==== Extracted records

RutR regulon
Alteromonadales bacterium TW-7, RegPrecise 3

Biological process: Pyrimidine utilization
Effector: Uracil
Regulator family: TetR
Regulator locus tag: ATW7_02067
Regulog: RutR - Alteromonadales
Regulator type: Transcription factor
Regulation mode: repressor
Size: 9 genes in 2 operons
Method: comparative genomics reconstruction; positions are relative to the first gene's start codon

Regulated operons:
Operon rutR
  Site: AATTGACCTTTCGGTCAGTA at -61 (score 5.3)
  rutR (ATW7_02067): Transcriptional regulator RutR of pyrimidine catabolism, TetR family
Operon xdhA-xdhB-xdhC-pucL-pucM-guaD-COG3748-COG0726
  Sites: ACATATCCTTTTGGTCAGGT at -328 (score 5.1); AGTTAACCGATCGGTCAGGC at -148 (score 4.9)
  xdhA (ATW7_02017): Xanthine dehydrogenase, iron-sulfur cluster and FAD-binding subunit A (1.17.1.4)
  xdhB (ATW7_02012): Xanthine dehydrogenase, molybdenum binding subunit (EC 1.17.1.4)
  xdhC (ATW7_02007): XdhC protein (assists in molybdopterin insertion into xanthine dehydrogenase)
  pucL (ATW7_02002): Uricase (EC 1.7.3.3)
  pucM (ATW7_01997): Hydroxyisourate hydrolase (EC 3.5.2.17)
  guaD (ATW7_01992): Guanine deaminase (EC 3.5.4.3)
  COG3748 (ATW7_01987): hypothetical protein, COG3748
  COG0726 (ATW7_01982): putative polysaccharide deacetylase family protein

========

» Task requirements
All of the records need to be returned exactly as they are.

» Answer to this problem
RutR regulon
Alteromonadales bacterium TW-7, RegPrecise 3

Biological process: Pyrimidine utilization
Effector: Uracil
Regulator family: TetR
Regulator locus tag: ATW7_02067
Regulog: RutR - Alteromonadales
Regulator type: Transcription factor
Regulation mode: repressor
Size: 9 genes in 2 operons
Method: comparative genomics reconstruction; positions are relative to the first gene's start codon

Regulated operons:
Operon rutR
  Site: AATTGACCTTTCGGTCAGTA at -61 (score 5.3)
  rutR (ATW7_02067): Transcriptional regulator RutR of pyrimidine catabolism, TetR family
Operon xdhA-xdhB-xdhC-pucL-pucM-guaD-COG3748-COG0726
  Sites: ACATATCCTTTTGGTCAGGT at -328 (score 5.1); AGTTAACCGATCGGTCAGGC at -148 (score 4.9)
  xdhA (ATW7_02017): Xanthine dehydrogenase, iron-sulfur cluster and FAD-binding subunit A (1.17.1.4)
  xdhB (ATW7_02012): Xanthine dehydrogenase, molybdenum binding subunit (EC 1.17.1.4)
  xdhC (ATW7_02007): XdhC protein (assists in molybdopterin insertion into xanthine dehydrogenase)
  pucL (ATW7_02002): Uricase (EC 1.7.3.3)
  pucM (ATW7_01997): Hydroxyisourate hydrolase (EC 3.5.2.17)
  guaD (ATW7_01992): Guanine deaminase (EC 3.5.4.3)
  COG3748 (ATW7_01987): hypothetical protein, COG3748
  COG0726 (ATW7_01982): putative polysaccharide deacetylase family protein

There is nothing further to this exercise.